#### Assignment
Go through the listing below and work out how many lines hold "flavodoxin"; reply with the figure alone.

#### Input data
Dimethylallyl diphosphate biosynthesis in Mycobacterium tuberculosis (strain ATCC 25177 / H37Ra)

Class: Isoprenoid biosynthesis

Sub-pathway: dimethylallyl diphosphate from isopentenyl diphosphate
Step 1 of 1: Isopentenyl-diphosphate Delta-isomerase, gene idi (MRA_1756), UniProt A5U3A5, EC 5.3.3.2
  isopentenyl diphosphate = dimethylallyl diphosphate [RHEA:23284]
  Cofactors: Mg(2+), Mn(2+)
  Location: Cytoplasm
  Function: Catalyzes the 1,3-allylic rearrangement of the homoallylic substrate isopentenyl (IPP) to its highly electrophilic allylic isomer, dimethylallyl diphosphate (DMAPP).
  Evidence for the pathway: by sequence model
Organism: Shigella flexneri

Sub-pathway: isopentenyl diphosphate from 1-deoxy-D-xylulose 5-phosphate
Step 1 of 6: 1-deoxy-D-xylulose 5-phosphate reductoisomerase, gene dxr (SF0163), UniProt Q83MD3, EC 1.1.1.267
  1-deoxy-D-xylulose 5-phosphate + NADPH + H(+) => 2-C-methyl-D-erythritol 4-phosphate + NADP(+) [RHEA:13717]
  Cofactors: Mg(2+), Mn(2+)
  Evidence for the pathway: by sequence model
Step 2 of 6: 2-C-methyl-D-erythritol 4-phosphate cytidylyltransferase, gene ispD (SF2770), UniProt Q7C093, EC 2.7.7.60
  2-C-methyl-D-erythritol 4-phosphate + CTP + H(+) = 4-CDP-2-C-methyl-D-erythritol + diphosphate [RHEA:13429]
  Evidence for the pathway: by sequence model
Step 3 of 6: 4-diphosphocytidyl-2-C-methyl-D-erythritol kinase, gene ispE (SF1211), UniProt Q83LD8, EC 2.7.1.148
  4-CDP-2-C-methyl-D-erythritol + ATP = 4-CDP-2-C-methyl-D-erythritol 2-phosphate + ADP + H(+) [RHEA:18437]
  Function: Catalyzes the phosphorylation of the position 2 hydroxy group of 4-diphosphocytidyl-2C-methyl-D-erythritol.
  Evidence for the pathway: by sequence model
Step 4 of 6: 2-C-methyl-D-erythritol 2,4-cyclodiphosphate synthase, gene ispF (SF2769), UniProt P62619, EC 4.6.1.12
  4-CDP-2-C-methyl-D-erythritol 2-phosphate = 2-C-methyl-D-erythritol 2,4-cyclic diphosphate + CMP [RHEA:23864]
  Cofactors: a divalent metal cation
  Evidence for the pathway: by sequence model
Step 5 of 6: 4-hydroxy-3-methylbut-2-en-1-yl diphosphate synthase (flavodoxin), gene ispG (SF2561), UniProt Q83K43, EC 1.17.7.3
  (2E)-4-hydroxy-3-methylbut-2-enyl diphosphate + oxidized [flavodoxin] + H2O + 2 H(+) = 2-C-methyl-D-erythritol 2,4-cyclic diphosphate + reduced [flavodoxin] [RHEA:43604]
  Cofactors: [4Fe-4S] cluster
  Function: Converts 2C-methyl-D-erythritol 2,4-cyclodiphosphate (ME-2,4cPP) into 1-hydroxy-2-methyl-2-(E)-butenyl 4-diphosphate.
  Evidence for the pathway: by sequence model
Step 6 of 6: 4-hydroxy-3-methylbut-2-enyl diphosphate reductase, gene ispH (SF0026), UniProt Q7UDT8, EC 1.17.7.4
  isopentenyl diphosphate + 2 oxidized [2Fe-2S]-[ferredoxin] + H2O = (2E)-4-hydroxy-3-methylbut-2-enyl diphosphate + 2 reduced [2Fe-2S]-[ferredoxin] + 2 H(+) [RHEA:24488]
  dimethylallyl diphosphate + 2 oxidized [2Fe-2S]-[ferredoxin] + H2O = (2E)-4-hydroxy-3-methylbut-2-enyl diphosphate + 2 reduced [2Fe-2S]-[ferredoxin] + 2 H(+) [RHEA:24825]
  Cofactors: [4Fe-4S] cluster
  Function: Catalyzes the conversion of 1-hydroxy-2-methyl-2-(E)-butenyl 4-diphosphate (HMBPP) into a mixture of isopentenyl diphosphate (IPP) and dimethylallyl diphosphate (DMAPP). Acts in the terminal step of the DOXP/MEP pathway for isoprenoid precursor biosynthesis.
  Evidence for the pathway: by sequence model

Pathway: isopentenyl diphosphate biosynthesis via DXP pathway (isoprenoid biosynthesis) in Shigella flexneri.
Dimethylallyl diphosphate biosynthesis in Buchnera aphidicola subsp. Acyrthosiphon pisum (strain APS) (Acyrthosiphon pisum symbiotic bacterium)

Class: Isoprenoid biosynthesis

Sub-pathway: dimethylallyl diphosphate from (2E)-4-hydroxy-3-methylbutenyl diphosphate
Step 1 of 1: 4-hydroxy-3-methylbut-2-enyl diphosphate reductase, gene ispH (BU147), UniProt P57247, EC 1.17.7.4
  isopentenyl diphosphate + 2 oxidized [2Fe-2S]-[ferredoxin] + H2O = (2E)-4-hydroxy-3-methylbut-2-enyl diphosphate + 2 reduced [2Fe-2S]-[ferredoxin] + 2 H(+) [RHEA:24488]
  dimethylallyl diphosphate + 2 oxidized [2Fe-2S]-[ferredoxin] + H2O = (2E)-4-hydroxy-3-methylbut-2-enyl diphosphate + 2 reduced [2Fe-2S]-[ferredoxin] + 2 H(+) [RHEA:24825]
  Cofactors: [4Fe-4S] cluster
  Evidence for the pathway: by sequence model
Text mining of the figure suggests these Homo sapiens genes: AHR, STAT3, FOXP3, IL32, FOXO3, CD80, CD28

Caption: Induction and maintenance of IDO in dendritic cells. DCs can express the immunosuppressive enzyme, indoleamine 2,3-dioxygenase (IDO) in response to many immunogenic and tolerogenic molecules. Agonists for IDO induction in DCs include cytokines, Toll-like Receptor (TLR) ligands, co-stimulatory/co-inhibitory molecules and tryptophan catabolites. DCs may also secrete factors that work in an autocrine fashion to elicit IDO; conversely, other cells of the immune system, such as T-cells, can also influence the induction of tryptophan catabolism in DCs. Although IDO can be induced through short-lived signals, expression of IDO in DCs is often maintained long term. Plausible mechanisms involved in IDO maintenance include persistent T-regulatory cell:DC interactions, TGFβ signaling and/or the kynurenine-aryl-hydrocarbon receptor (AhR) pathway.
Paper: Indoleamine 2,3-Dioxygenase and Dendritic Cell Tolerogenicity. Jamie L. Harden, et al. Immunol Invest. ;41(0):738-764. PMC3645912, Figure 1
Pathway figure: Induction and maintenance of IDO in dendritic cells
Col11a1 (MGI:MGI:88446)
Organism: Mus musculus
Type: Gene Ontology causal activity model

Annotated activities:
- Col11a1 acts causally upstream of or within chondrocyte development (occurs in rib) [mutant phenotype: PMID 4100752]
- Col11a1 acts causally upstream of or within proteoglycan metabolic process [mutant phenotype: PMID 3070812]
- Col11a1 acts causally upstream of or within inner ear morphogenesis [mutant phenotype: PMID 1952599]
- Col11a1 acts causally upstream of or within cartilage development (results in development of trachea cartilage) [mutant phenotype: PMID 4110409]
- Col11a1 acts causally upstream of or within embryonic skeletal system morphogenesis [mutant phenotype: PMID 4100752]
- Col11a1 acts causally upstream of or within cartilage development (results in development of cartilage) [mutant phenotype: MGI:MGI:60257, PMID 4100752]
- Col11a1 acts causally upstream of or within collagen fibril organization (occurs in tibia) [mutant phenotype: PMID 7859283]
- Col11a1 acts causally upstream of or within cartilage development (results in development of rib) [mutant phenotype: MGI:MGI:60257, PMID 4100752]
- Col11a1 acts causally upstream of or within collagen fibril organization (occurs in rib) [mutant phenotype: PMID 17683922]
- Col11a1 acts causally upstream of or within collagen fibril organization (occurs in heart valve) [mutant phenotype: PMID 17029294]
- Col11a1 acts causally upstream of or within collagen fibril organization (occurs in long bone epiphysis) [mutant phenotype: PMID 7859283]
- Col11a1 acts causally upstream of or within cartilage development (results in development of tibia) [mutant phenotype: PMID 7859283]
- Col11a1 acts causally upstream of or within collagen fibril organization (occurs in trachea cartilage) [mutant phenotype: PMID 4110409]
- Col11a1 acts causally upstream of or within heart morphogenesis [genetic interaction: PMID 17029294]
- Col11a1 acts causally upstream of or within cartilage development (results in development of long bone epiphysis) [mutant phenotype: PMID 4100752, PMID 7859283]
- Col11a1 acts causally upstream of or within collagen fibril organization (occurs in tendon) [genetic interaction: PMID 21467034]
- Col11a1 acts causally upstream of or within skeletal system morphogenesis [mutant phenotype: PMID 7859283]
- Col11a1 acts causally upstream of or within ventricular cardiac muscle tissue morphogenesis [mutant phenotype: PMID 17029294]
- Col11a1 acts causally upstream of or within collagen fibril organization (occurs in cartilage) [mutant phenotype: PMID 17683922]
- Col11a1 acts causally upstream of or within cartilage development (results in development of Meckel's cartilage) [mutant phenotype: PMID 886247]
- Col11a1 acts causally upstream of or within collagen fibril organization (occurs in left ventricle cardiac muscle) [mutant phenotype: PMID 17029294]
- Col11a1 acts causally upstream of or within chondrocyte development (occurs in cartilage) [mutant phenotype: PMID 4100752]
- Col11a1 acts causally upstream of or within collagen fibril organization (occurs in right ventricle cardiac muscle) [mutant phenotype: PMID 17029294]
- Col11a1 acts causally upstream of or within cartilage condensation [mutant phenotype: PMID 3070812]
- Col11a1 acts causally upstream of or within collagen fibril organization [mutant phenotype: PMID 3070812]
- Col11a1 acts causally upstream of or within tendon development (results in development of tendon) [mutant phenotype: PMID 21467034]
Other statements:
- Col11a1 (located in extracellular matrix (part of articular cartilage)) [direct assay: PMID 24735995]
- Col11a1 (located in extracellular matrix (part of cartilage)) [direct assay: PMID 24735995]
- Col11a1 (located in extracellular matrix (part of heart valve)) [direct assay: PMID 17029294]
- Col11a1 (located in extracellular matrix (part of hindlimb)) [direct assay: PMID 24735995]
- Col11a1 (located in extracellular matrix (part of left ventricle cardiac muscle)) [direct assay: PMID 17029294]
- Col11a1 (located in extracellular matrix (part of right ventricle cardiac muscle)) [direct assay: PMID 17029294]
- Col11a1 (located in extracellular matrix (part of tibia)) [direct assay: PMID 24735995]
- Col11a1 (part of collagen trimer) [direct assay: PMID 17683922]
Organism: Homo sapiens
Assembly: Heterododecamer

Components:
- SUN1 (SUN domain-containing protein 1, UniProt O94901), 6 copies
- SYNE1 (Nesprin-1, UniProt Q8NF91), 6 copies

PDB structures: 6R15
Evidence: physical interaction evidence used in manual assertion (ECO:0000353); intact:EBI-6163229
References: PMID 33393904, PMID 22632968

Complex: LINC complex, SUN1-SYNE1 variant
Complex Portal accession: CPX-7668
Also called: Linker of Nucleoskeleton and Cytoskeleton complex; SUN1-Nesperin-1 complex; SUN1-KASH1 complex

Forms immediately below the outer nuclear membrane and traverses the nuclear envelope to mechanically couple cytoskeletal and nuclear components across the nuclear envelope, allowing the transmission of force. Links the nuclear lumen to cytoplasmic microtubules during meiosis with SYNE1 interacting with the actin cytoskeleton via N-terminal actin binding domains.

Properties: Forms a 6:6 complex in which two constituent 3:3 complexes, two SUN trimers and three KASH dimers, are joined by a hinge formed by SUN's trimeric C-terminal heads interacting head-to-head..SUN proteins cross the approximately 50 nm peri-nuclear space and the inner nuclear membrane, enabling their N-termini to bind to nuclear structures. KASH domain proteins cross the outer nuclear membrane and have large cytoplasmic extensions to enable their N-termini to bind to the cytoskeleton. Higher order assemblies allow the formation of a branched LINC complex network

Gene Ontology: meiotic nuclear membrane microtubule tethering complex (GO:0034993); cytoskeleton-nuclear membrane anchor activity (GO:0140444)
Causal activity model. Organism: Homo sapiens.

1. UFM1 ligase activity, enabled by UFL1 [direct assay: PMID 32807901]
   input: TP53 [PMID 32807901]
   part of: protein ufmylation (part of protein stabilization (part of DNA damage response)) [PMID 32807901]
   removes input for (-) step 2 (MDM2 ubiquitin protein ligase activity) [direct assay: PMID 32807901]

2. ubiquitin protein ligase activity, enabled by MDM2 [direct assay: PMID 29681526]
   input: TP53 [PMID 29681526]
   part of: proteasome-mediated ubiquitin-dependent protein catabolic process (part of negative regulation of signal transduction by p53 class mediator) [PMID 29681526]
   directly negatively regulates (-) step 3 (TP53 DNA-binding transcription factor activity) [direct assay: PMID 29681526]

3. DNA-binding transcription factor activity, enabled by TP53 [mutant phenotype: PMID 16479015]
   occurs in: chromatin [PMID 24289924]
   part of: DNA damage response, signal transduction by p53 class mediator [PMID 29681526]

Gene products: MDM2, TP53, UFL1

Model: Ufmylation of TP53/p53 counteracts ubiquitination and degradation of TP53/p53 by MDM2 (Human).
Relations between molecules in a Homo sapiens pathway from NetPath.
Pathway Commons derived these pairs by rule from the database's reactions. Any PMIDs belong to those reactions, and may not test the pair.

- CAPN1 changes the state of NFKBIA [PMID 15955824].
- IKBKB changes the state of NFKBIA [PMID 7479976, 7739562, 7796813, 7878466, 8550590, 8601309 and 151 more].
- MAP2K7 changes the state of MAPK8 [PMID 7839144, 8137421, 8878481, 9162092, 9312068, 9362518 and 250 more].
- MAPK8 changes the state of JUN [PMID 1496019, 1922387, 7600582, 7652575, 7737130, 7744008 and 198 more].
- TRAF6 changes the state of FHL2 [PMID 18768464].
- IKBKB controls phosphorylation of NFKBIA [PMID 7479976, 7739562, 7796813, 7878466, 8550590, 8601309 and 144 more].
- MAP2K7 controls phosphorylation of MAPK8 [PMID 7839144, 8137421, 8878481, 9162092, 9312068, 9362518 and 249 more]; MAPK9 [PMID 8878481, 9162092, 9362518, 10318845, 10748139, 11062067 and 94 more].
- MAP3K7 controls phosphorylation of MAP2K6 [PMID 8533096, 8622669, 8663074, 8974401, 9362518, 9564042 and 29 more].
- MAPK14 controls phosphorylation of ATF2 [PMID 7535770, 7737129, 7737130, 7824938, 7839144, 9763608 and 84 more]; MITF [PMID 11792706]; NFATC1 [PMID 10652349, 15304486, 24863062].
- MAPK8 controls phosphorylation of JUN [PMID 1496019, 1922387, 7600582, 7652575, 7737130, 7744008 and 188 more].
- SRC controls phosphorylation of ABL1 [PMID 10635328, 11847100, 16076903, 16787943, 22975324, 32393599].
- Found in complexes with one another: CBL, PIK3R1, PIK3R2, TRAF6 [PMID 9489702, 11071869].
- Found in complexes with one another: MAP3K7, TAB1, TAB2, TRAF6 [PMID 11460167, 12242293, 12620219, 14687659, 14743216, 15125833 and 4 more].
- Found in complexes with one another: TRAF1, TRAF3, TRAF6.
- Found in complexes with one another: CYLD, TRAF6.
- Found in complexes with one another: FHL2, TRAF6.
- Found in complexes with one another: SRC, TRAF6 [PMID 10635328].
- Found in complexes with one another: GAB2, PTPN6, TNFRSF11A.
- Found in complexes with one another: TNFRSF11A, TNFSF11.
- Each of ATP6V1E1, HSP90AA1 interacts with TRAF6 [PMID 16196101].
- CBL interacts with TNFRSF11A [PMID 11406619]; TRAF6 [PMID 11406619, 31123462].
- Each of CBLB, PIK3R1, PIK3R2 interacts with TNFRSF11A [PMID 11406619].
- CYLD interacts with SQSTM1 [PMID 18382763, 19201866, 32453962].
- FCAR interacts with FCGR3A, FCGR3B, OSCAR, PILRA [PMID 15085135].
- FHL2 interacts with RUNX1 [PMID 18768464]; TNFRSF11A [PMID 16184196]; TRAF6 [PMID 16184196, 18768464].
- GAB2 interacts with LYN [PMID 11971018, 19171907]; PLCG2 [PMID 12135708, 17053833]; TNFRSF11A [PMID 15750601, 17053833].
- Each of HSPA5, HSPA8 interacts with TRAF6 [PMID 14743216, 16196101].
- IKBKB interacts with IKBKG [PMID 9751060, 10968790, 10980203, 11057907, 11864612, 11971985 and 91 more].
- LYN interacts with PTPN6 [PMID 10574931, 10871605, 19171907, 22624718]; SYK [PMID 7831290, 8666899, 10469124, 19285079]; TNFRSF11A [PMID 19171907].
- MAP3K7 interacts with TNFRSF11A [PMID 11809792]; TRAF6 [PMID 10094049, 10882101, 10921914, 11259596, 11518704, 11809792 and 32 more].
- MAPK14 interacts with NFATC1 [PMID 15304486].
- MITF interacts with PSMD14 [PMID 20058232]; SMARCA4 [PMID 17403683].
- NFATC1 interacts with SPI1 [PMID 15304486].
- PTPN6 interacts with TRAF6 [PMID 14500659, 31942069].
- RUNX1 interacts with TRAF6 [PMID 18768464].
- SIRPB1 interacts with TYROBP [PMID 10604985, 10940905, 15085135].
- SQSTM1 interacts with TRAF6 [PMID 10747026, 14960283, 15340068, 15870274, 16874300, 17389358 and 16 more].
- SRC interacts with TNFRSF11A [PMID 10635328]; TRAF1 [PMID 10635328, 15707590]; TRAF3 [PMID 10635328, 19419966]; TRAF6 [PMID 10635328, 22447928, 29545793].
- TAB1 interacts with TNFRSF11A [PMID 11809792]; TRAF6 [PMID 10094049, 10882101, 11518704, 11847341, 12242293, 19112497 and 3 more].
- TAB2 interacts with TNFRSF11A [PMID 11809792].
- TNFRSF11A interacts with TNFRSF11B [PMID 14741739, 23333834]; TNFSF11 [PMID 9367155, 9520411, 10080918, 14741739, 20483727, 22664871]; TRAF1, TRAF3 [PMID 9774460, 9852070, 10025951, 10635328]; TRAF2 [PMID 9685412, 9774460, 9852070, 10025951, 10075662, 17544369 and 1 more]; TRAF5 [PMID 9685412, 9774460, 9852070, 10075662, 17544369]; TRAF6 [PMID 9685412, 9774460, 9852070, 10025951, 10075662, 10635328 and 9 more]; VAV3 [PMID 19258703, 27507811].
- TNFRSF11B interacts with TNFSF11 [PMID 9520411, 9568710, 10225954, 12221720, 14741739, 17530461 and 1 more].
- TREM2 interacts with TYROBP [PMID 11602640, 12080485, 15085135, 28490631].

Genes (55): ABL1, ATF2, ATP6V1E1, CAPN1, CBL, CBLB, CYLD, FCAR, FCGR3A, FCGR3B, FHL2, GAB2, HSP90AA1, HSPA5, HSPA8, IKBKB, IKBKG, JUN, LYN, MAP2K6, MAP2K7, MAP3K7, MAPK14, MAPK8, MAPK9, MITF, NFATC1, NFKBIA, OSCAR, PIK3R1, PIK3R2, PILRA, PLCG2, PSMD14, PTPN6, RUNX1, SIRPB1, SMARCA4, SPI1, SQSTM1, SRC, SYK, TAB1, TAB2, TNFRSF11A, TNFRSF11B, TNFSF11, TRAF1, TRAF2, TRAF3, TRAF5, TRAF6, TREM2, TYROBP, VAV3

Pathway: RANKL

#### Completed exercise
2